Bergoglio celebra 10 años de pontificado y denuncia a pedófilos y jefes mafiosos:

"Matan al futuro, no hay lugar para ellos en la Iglesia"

"¿Qué me hizo sufrir más? La corrupción. No estoy hablando solo de corrupción económica, dentro y fuera del Vaticano, estoy hablando de corrupción del corazón. La corrupción es un escándalo". Así se expresó el Papa Francisco en una entrevista con Il Fatto Quotidiano en vísperas del décimo aniversario de su pontificado (fue elegido el 13 de marzo de 2013).

"En Nápoles, en el 2015, dije que apesta. Sí, apesta", dijo Bergoglio, refiriéndose nuevamente a la corrupción. "La corrupción pudre el alma. Debemos saber diferenciar al pecado, de la corrupción. ¡Todos somos pecadores, todos! Incluso el Papa se confiesa cada quince días.

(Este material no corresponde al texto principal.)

One subsystem of AGORA2 Clostridioides difficile QCD 23m63, a genome-scale metabolic model of Clostridioides difficile QCD 23m63, version 2.01: 14 reactions and 19 genes.

reaction | equation | compartment | EC | gene rule | PMID
ATP phosphoribosyltransferase | ATP + 5-Phospho-alpha-D-ribose 1-diphosphate -> Diphosphate + 1-(5-Phosphoribosyl)-ATP | cytosol | 2.4.2.17 | 499174.4.947_2.peg or 499174.4.948_1.peg | -
phosphoribosyl-ATP pyrophosphatase | H2O + 1-(5-Phosphoribosyl)-ATP -> H+ + Diphosphate + 1-(5-Phosphoribosyl)-AMP | cytosol | 3.6.1.31 | 499174.4.954_5_4.peg | -
phosphoribosyl-AMP cyclohydrolase | H2O + 1-(5-Phosphoribosyl)-AMP -> 1-(5-Phosphoribosyl)-5-[(5-phosphoribosylamino)methylideneamino]imidazole-4-carboxamide | cytosol | 3.5.4.19 | 499174.4.954_5_4.peg | -
1-(5-phosphoribosyl)-5-[(5-phosphoribosylamino)methylideneamino)imidazole-4-carboxamide isomerase | 1-(5-Phosphoribosyl)-5-[(5-phosphoribosylamino)methylideneamino]imidazole-4-carboxamide <-> 5-[(5-phospho-1-deoxyribulos-1-ylamino)methylideneamino]-1-(5-phosphoribosyl)imidazole-4-carboxamide | cytosol | 5.3.1.16 | 499174.4.952_6.peg | -
Imidazole-glycerol-3-phosphate synthase | L-glutamine + 5-[(5-phospho-1-deoxyribulos-1-ylamino)methylideneamino]-1-(5-phosphoribosyl)imidazole-4-carboxamide -> 5-Amino-1-(5-Phospho-D-ribosyl)imidazole-4-carboxamide + D-erythro-1-(Imidazol-4-yl)glycerol 3-phosphate + L-glutamate + H+ | cytosol | 2.4.2.- | 499174.4.951_7.peg | -
imidazoleglycerol-phosphate dehydratase | D-erythro-1-(Imidazol-4-yl)glycerol 3-phosphate -> H2O + 3-(Imidazol-4-yl)-2-oxopropyl phosphate | cytosol | 4.2.1.19 | 499174.4.950_8.peg | -
Histidinol-phosphate aminotransferase (EC 2.6.1.9) | 2-Oxoglutarate + L-Histidinol phosphate <-> L-glutamate + 3-(Imidazol-4-yl)-2-oxopropyl phosphate | cytosol | 2.6.1.9 | 499174.4.1896_9.peg or 499174.4.949_9.peg | -
formimidoylglutamase | N-Formimidoyl-L-glutamate + H2O + H+ -> Formamide + L-glutamate | cytosol | 3.5.3.8 | QAE_RS0201315 or QAE_RS0204245 | -
histidinol-phosphatase | H2O + L-Histidinol phosphate -> L-Histidinol + phosphate | cytosol | 3.1.3.15 | 499174.4.1585_11.peg or 499174.4.360_11.peg or 499174.4.49_11.peg | -
histidinol dehydrogenase | H2O + L-Histidinol + 2 NAD+ -> 3 H+ + L-histidine + 2 NADH | cytosol | 1.1.1.23 | 499174.4.983_15.peg | -
L-histidinol:NAD+ oxidoreductase | L-Histidinol + NAD+ <-> H+ + L-Histidinal + NADH | cytosol | - | (WP_003420179.1 or QAE_RS0207855) or (QAE_RS0207855 or WP_003420179.1) | -
L-histidinal:NAD+ oxidoreductase | H2O + L-Histidinal + NAD+ -> 2 H+ + L-histidine + NADH | cytosol | - | (WP_003420179.1 or QAE_RS0207855) or (QAE_RS0207855 or WP_003420179.1) | -
Imidazole Acetaldeyde Dehydrogenase | H2O + imidazole-4-acetaldehyde + NAD+ -> 2 H+ + imidazol-4-ylacetate + NADH | cytosol | 1.2.1.3 | QAE_RS0210850 or WP_003423391.1 | -
N-Formyl-L-aspartate amidohydrolase | H2O + N-Formyl-L-aspartate <-> L-aspartate + Formate | cytosol | - | QAE_RS0206880 | -

Genes: 499174.4.947_2.peg, 499174.4.948_1.peg, QAE_RS0201315, QAE_RS0204245, 499174.4.983_15.peg, WP_003420179.1, QAE_RS0207855, 499174.4.1585_11.peg, 499174.4.360_11.peg, 499174.4.49_11.peg, 499174.4.1896_9.peg, 499174.4.949_9.peg, 499174.4.951_7.peg, 499174.4.950_8.peg, QAE_RS0210850, WP_003423391.1, QAE_RS0206880, 499174.4.954_5_4.peg, 499174.4.952_6.peg

Subsystem: Histidine metabolism
Path2Models BMID000000142407: Sulfur metabolism
Organism: Helicobacter pylori (strain ATCC 700392 / 26695)
2 reactions and 2 genes.
The model assigns no subsystems; reactions are grouped by the KEGG pathway of their KEGG reaction. Arrows are two-way because the pipeline did not curate directions.

1. O3-acetyl-L-serine:hydrogen-sulfide 2-amino-2-carboxyethyltransferase, EC 2.5.1.47, 2.5.1.49, 2.5.1.65, 4.2.99.8
   acetate + L-cysteine zwitterion <-> O-acetyl-L-serine zwitterion + hydrogen sulfide  (intracellular)
   Genes: C694_00530
   KEGG R00897

2. acetyl-CoA:L-serine O-acetyltransferase, EC 2.3.1.30
   CoA + O-acetyl-L-serine zwitterion <-> acetyl-CoA(4-) + L-serine  (intracellular)
   Genes: C694_06265
   KEGG R00586

Genes: C694_00530, C694_06265
Nicotinamide-nucleotide amidase | H2O + NMN => Ammonium + Nicotinate D-ribonucleotide | cytosol | 3.5.1.42 | k141_6_42 | -
NAD kinase | ATP + NAD+ => ADP + H+ + NADP+ | cytosol | 2.7.1.23 | k141_36_16 | -
NAD nucleosidase | H2O + NAD+ => ADPribose + H+ + Nicotinamide | cytosol | 3.2.2.5, 3.2.2.6, 3.5.1.- | - | -
NAD synthase (nh3) | ATP + Deamino-NAD+ + Ammonium => AMP + H+ + NAD+ + Diphosphate | cytosol | 6.3.1.5, 6.3.5.1 | k141_34_35 or k141_5_44 | -
4-amino-2-methyl-5-phosphomethylpyrimidine synthetase | 5-amino-1-(5-phospho-D-ribosyl)imidazole + H2O + NAD+ => 4-Amino-2-methyl-5-phosphomethylpyrimidine + 2 Formate + 3 H+ + NADH | cytosol | - | - | -
Phosphomethylpyrimidine kinase | 4-Amino-2-methyl-5-phosphomethylpyrimidine + ATP => 2-Methyl-4-amino-5-hydroxymethylpyrimidine diphosphate + ADP | cytosol | 2.7.4.7 | - | -

Subsystem: Cofactor and Prosthetic Group Biosynthesis
Glycerolipid metabolism in Corynebacterium resistens (strain DSM 45100 / JCM 12819 / GTC 2026)
Subsystem of Path2Models BMID000000140342, a genome-scale metabolic model of Corynebacterium resistens (strain DSM 45100 / JCM 12819 / GTC 2026). It holds 9 reactions and 14 genes.
The model assigns no subsystems; reactions are grouped by the KEGG pathway of their KEGG reaction. Arrows are two-way because the pipeline did not curate directions.

1. 1-acylglycerol acylhydrolase, EC 3.1.1.23, 3.1.1.79
   H2O + a monoacylglycerol ⇌ H(+) + fatty acid anion + alditol  (intracellular)
   KEGG R01351, R07293

2. triacylglycerol acylhydrolase, EC 3.1.1.3, 3.1.1.34, 3.1.1.79
   H2O + a triacylglycerol ⇌ H(+) + 1,2-diacyl-sn-glycerol + fatty acid anion  (intracellular)
   Genes: MetaCyc_GIVW_218_MONOMER or MetaCyc_GIVW_372_MONOMER or MetaCyc_GIVW_1029_MONOMER or MetaCyc_GIVW_1934_MONOMER or MetaCyc_GIVW_1945_MONOMER or MetaCyc_GIVW_2134_MONOMER
   KEGG R01369, R02250

3. 1,2-diacyl-sn-glycerol 3-phosphate phosphohydrolase, EC 3.1.3.4, 3.1.3.81
   1,2-diacyl-sn-glycerol + phosphate ⇌ a 1,2-diacylglycerol-3-phosphate + H2O  (intracellular)
   Genes: MetaCyc_GIVW_546_MONOMER
   KEGG R02239

4. acyl-CoA:1-acyl-sn-glycerol-3-phosphate 2-O-acyltransferase, EC 2.3.1.51
   a 1,2-diacylglycerol-3-phosphate + CoA ⇌ 1-acyl-sn-glycerol 3-phosphate + acyl-CoA  (intracellular)
   Genes: CRES_0771 or MetaCyc_GIVW_791_MONOMER or MetaCyc_GIVW_2042_MONOMER
   KEGG R02241

5. acyl-CoA:sn-glycerol-3-phosphate 1-O-acyltransferase, EC 2.3.1.15
   CoA + 1-acyl-sn-glycerol 3-phosphate ⇌ acyl-CoA + sn-glycerol 3-phosphate(2-)  (intracellular)
   KEGG R00851

6. ATP:glycerol 3-phosphotransferase, EC 2.7.1.30
   H(+) + sn-glycerol 3-phosphate(2-) + ADP ⇌ ATP + alditol  (intracellular)
   Genes: CRES_1762 or MetaCyc_GIVW_1798_MONOMER
   KEGG R00847

7. sn-glycerol-3-phosphate phosphohydrolase, EC 3.1.3.21
   H2O + sn-glycerol 3-phosphate(2-) ⇌ alditol + phosphate  (intracellular)
   Genes: CRES_1762
   KEGG R00841

8. ATP:1,2-diacylglycerol 3-phosphotransferase, EC 2.7.1.107
   H(+) + a 1,2-diacylglycerol-3-phosphate + ADP ⇌ ATP + 1,2-diacyl-sn-glycerol  (intracellular)
   Genes: MetaCyc_GIVW_2034_MONOMER
   KEGG R02240

9. D-Glyceraldehyde:NAD+ oxidoreductase, EC 1.2.1.3
   H2O + D-glyceraldehyde + NAD(+) ⇌ 2 H(+) + NADH(2-) + D-glycerate  (intracellular)
   Genes: MetaCyc_GIVW_312_MONOMER
   KEGG R01752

Pero no debemos deslizarnos del pecado a la corrupción. ¡Nunca! En la Iglesia, como en la política y en la sociedad en general, debemos advertir siempre contra el grave peligro de la corrupción. Es muy difícil que un corrupto regrese: un soborno hoy, un soborno mañana". Por eso, explicó el Papa, "los mafiosos están excomulgados. Tienen dinero ensangrentado en sus manos. Hacen negocios con armas y drogas. Matan a los jóvenes y a la sociedad. Matan al futuro. Tenemos que ser claros: ¡no hay lugar para mafiosos en la Iglesia!", advirtió Francisco, recordando a los beatos Pino Puglisi y Rosario Livatino que "no pactaron con la mafia y, por lo tanto, pagaron con sus vidas".

Luego el Papa Francisco habló sobre los abusos y escándalos de pedofilia dentro de la Iglesia.

"Benedicto XVI tuvo el gran mérito de denunciar públicamente este gran escándalo cuando aún era cardenal", dijo. "Todos recordamos sus palabras: '¡Cuánta inmundicia hay en la Iglesia, y precisamente entre aquellos que, en el sacerdocio, deberían pertenecerle completamente!'. No sólo tuvo el gran coraje de denunciar esto cuando aún no se hablaba tanto, cuando aún no se tenía plena conciencia de esta abominación, sino que, tanto como cardenal y luego como Papa, luchó con todas sus fuerzas contra el silencio y el encubrimiento que durante décadas han envuelto a quienes han cometido abusos en la Iglesia. Yo solo seguí el camino trazado por él", dijo. "En este punto debemos ser muy claros: si se detecta un solo caso de abuso en la Iglesia, que en sí mismo representa una monstruosidad, este caso siempre será tratado con la mayor seriedad".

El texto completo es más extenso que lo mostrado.